Considerando quanto sta accedendo alla Reggina, tuttavia vorrei ribadire semplici concetti, arcinoti concetti, forse abbandonati ma che io preserverei, a prescindere di quanto di non sportivo accade ai vertici societari..
Rispetto : si, nonostante tutto. L'intera comunità cittadina ripone sogni e speranze di riscatto nell'operato di una semplice squadra di calcio (accadrà sempre). Questo va rispettato, anche perché in fondo ( e perdonatemi se non sarà elegante ricordarlo) il biglietto o un abbonamento televisivo si pagano se non altro per il divertimento e lo spettacolo.

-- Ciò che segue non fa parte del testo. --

D-glucarate degradation in Massilia aurea

Class: Carbohydrate acid metabolism. Proteins placed by automatic annotation (unreviewed entries).

Sub-pathway: 2,5-dioxopentanoate from D-glucarate
Step 1 of 2: glucarate dehydratase (EC 4.2.1.40). Genes: HD842_001777 (A0A7W9WZE5)
  D-glucarate = 5-dehydro-4-deoxy-D-glucarate + H2O [RHEA:14573]
Step 2 of 2: 5-dehydro-4-deoxyglucarate dehydratase (EC 4.2.1.41). Genes: NM04_03635 (A0A422QPZ6), HD842_001468 (A0A7W9WYT9)
  5-dehydro-4-deoxy-D-glucarate + H(+) = 2,5-dioxopentanoate + CO2 + H2O [RHEA:24608]
Genes
  TPHA0H02890 (TPHA_0H02890): hypothetical protein [K06646]
  TPHA0L01470 (TPHA_0L01470): hypothetical protein [K04563; EC 2.7.11.22]
  TPHA0E00750 (TPHA_0E00750): hypothetical protein [K06649]
  TPHA0K00750 (TPHA_0K00750): hypothetical protein [K06649]
  TPHA0E03630 (TPHA_0E03630): hypothetical protein [K06648]
  TPHA0D03640 (TPHA_0D03640): hypothetical protein [K06650]
  TPHA0D00140 (TPHA_0D00140): hypothetical protein [K03085]
  TPHA0B00880 (TPHA_0B00880): hypothetical protein [K06647]
  TPHA0D03080 (TPHA_0D03080): hypothetical protein [K06651]
  TPHA0E03530 (TPHA_0E03530): hypothetical protein [K02213]
  TPHA0B00480 (TPHA_0B00480): hypothetical protein [K02603]
  TPHA0M01130 (TPHA_0M01130): hypothetical protein [K02604]
  TPHA0N00720 (TPHA_0N00720): hypothetical protein [K02605]
  TPHA0G00360 (TPHA_0G00360): hypothetical protein [K02606]
  TPHA0B04370 (TPHA_0B04370): hypothetical protein [K02607]
  TPHA0I01490 (TPHA_0I01490): hypothetical protein [K02608]
  TPHA0H00160 (TPHA_0H00160): hypothetical protein [K02540; EC 5.6.2.3]
  TPHA0O00410 (TPHA_0O00410): hypothetical protein [K02541; EC 5.6.2.3]
  TPHA0D00920 (TPHA_0D00920): hypothetical protein [K02212; EC 5.6.2.3]
  TPHA0K01140 (TPHA_0K01140): hypothetical protein [K02209; EC 5.6.2.3]
  TPHA0D03350 (TPHA_0D03350): hypothetical protein [K02542; EC 5.6.2.3]
  TPHA0I01960 (TPHA_0I01960): hypothetical protein [K02210; EC 5.6.2.3]
  TPHA0D01100 (TPHA_0D01100): hypothetical protein [K12414]
  TPHA0A04330 (TPHA_0A04330): hypothetical protein [K02214; EC 2.7.11.1]
  TPHA0M01260 (TPHA_0M01260): hypothetical protein [K02309]
  TPHA0C01020 (TPHA_0C01020): hypothetical protein [K06628]
  TPHA0C02530 (TPHA_0C02530): hypothetical protein [K12412]
  TPHA0N01520 (TPHA_0N01520): hypothetical protein [K12412]
  TPHA0D02630 (TPHA_0D02630): hypothetical protein [K12411]
  TPHA0K00360 (TPHA_0K00360): hypothetical protein [K12411]
  TPHA0E00290 (TPHA_0E00290): hypothetical protein [K12413]
  TPHA0C02880 (TPHA_0C02880): hypothetical protein [K04371; EC 2.7.11.24]
  TPHA0J00630 (TPHA_0J00630): hypothetical protein [K04371; EC 2.7.11.24]
  TPHA0A02850 (TPHA_0A02850): hypothetical protein [K06652]
  TPHA0F02290 (TPHA_0F02290): hypothetical protein [K03348]
  TPHA0C00830 (TPHA_0C00830): hypothetical protein [K03349]
  TPHA0E00740 (TPHA_0E00740): hypothetical protein [K03350]
  TPHA0J00790 (TPHA_0J00790): hypothetical protein [K03351]
  TPHA0D01340 (TPHA_0D01340): hypothetical protein [K03352]
  TPHA0N01870 (TPHA_0N01870): hypothetical protein [K03353]
  TPHA0A05290 (TPHA_0A05290): hypothetical protein [K03355]
  TPHA0C01030 (TPHA_0C01030): hypothetical protein [K03356]
  TPHA0N01290 (TPHA_0N01290): hypothetical protein [K03357]
  TPHA0H00640 (TPHA_0H00640): hypothetical protein [K03358]
  TPHA0C00510 (TPHA_0C00510): hypothetical protein [K12416]
  TPHA0J01890 (TPHA_0J01890): hypothetical protein [K03363]
  TPHA0D02190 (TPHA_0D02190): hypothetical protein [K03094]
  TPHA0P00850 (TPHA_0P00850): hypothetical protein [K03347]
  TPHA0P01470 (TPHA_0P01470): hypothetical protein [K03868; EC 2.3.2.32]
  TPHA0E00560 (TPHA_0E00560): hypothetical protein [K03360]
  TPHA0D00580 (TPHA_0D00580): hypothetical protein [K03361]
  TPHA0P00330 (TPHA_0P00330): hypothetical protein [K03361]
  TPHA0A00580 (TPHA_0A00580): hypothetical protein [K06656]
  TPHA0A03250 (TPHA_0A03250): hypothetical protein [K06657]
  TPHA0P00810 (TPHA_0P00810): hypothetical protein [K06657]
  TPHA0C01780 (TPHA_0C01780): hypothetical protein [K06655; EC 2.7.11.22]
  TPHA0H01050 (TPHA_0H01050): hypothetical protein [K06653]
  TPHA0J00380 (TPHA_0J00380): hypothetical protein [K06654]
  TPHA0C03620 (TPHA_0C03620): hypothetical protein [K02646]
  TPHA0J01730 (TPHA_0J01730): hypothetical protein [K06659]
  TPHA0M00300 (TPHA_0M00300): hypothetical protein [K08866; EC 2.7.12.1]
  TPHA0J02260 (TPHA_0J02260): hypothetical protein [K06679]
  TPHA0N00970 (TPHA_0N00970): hypothetical protein [K02537]
  TPHA0J03180 (TPHA_0J03180): hypothetical protein [K02178; EC 2.7.11.1]
  TPHA0D02860 (TPHA_0D02860): hypothetical protein [K02180]
  TPHA0D04090 (TPHA_0D04090): hypothetical protein [K02307]
  TPHA0O01400 (TPHA_0O01400): hypothetical protein [K02216; EC 2.7.11.1]
  TPHA0A01780 (TPHA_0A01780): hypothetical protein [K02627]
  TPHA0D04010 (TPHA_0D04010): hypothetical protein [K02365; EC 3.4.22.49]
  TPHA0A01150 (TPHA_0A01150): hypothetical protein [K12575]
  TPHA0H00350 (TPHA_0H00350): hypothetical protein [K04354]
  TPHA0A03180 (TPHA_0A03180): hypothetical protein [K04382; EC 3.1.3.16]
  TPHA0P00880 (TPHA_0P00880): hypothetical protein [K04382; EC 3.1.3.16]
  TPHA0H02620 (TPHA_0H02620): hypothetical protein [K03456]
  TPHA0L00520 (TPHA_0L00520): hypothetical protein [K03456]
  TPHA0J00740 (TPHA_0J00740): hypothetical protein [K12577]
  TPHA0I02740 (TPHA_0I02740): hypothetical protein [K06687]
  TPHA0F02430 (TPHA_0F02430): hypothetical protein [K06660; EC 2.7.11.21]
  TPHA0J00420 (TPHA_0J00420): hypothetical protein [K06660; EC 2.7.11.21]
  TPHA0O00530 (TPHA_0O00530): hypothetical protein [K02181]
  TPHA0N01570 (TPHA_0N01570): hypothetical protein [K02179]
  TPHA0L00420 (TPHA_0L00420): hypothetical protein [K06681]
  TPHA0B01720 (TPHA_0B01720): hypothetical protein [K06682]
  TPHA0H00760 (TPHA_0H00760): hypothetical protein [K06683; EC 2.7.11.1]
  TPHA0D03940 (TPHA_0D03940): hypothetical protein [K06684; EC 2.7.11.-]
  TPHA0D01650 (TPHA_0D01650): hypothetical protein [K06685]
  TPHA0O01230 (TPHA_0O01230): hypothetical protein [K06639; EC 3.1.3.16, 3.1.3.48]
  TPHA0F00770 (TPHA_0F00770): hypothetical protein [K03364]
  TPHA0D03070 (TPHA_0D03070): hypothetical protein [K23469]
  TPHA0D04040 (TPHA_0D04040): hypothetical protein [K23469]
  TPHA0C02590 (TPHA_0C02590): hypothetical protein [K02555; EC 3.1.3.48]
  TPHA0D00430 (TPHA_0D00430): hypothetical protein [K06667; EC 2.7.11.22]
  TPHA0A03370 (TPHA_0A03370): hypothetical protein [K02219]
  TPHA0A02630 (TPHA_0A02630): hypothetical protein [K03114; EC 2.7.11.1]
  TPHA0C01150 (TPHA_0C01150): hypothetical protein [K10259]
  TPHA0G03200 (TPHA_0G03200): hypothetical protein [K02515; EC 2.7.11.-]
  TPHA0A02440 (TPHA_0A02440): hypothetical protein [K02516; EC 2.1.1.320]
  TPHA0E03640 (TPHA_0E03640): hypothetical protein [K06668; EC 2.7.11.-]
  TPHA0F02730 (TPHA_0F02730): hypothetical protein [K02544]
  TPHA0J02330 (TPHA_0J02330): hypothetical protein [K06663]
  TPHA0H03040 (TPHA_0H03040): hypothetical protein [K02830; EC 3.1.11.2]
  TPHA0B03350 (TPHA_0B03350): hypothetical protein [K06662]
  TPHA0A02430 (TPHA_0A02430): hypothetical protein [K02543]
  TPHA0B04650 (TPHA_0B04650): hypothetical protein [K12578]
  TPHA0C02150 (TPHA_0C02150): hypothetical protein [K06661]
  TPHA0E04010 (TPHA_0E04010): hypothetical protein [K11272]
  TPHA0G01600 (TPHA_0G01600): hypothetical protein [K02831; EC 2.7.11.-]
  TPHA0C04570 (TPHA_0C04570): hypothetical protein [K06641; EC 2.7.11.1]
  TPHA0B03750 (TPHA_0B03750): hypothetical protein [K09173]
  TPHA0M01630 (TPHA_0M01630): hypothetical protein [K06665]
  TPHA0M02000 (TPHA_0M02000): hypothetical protein [K06666]
  TPHA0P00340 (TPHA_0P00340): hypothetical protein [K06636]
  TPHA0I01090 (TPHA_0I01090): hypothetical protein [K06669]
  TPHA0A04510 (TPHA_0A04510): hypothetical protein [K06670]
  TPHA0C01390 (TPHA_0C01390): hypothetical protein [K06671]
  TPHA0L00880 (TPHA_0L00880): hypothetical protein [K06672]
  TPHA0A02120 (TPHA_0A02120): hypothetical protein [K06673]
  TPHA0C04440 (TPHA_0C04440): hypothetical protein [K06674]
  TPHA0J00720 (TPHA_0J00720): hypothetical protein [K06675]
  TPHA0K00620 (TPHA_0K00620): hypothetical protein [K06676]
  TPHA0F02610 (TPHA_0F02610): hypothetical protein [K06677]
  TPHA0D02160 (TPHA_0D02160): hypothetical protein [K06678]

Collaborazione: per il raggiungimento dell'obiettivo.
Risultato: si può anche perdere, nessuno dice nulla se decorosamente.
Integrazione e Appartenenza: Si è fatta una scelta. Ne consegue un patto morale con la città.
Competizione: chi non ha voglia di vincere?
Emozione: il miglior antidepressivo che esista. Un scarica di endorfine che nobilita sforzi e animi.
Disciplina e Costanza: nessuna battaglia, nessuna gara, nessuna lotta, avrà mai successo senza questi.
Impegno e Sacrificio: un professionista lo dovrebbe sapere.
Motivazione: non si commenta nemmeno.
Autostima: consegue anche dalla stima meritata e ricevuta.
Etica: il principio che racchiude ogni cosa.
Dunque, non importa se lo schema tattico è quello sbagliato, non importa se si perde, purchè eroicamente, per altro sapendo di sopravvivere, e anche molto bene, e sapendo di poter stare sereni e tranquilli, dato che non è una trincea, nè una guerra in Siria, né in Afghanistan (giusto?).
Se tra i giocatori, qualcuno si riconosce in questi valori, lo pregherei di farsi avanti, perché vorrei vederlo in campo tutte le volte, non importa se tecnicamente o stilisticamente è una schiappa. Ne abbiamo benevolmente perdonati a centinaia e spesso li ricordiamo con affetto.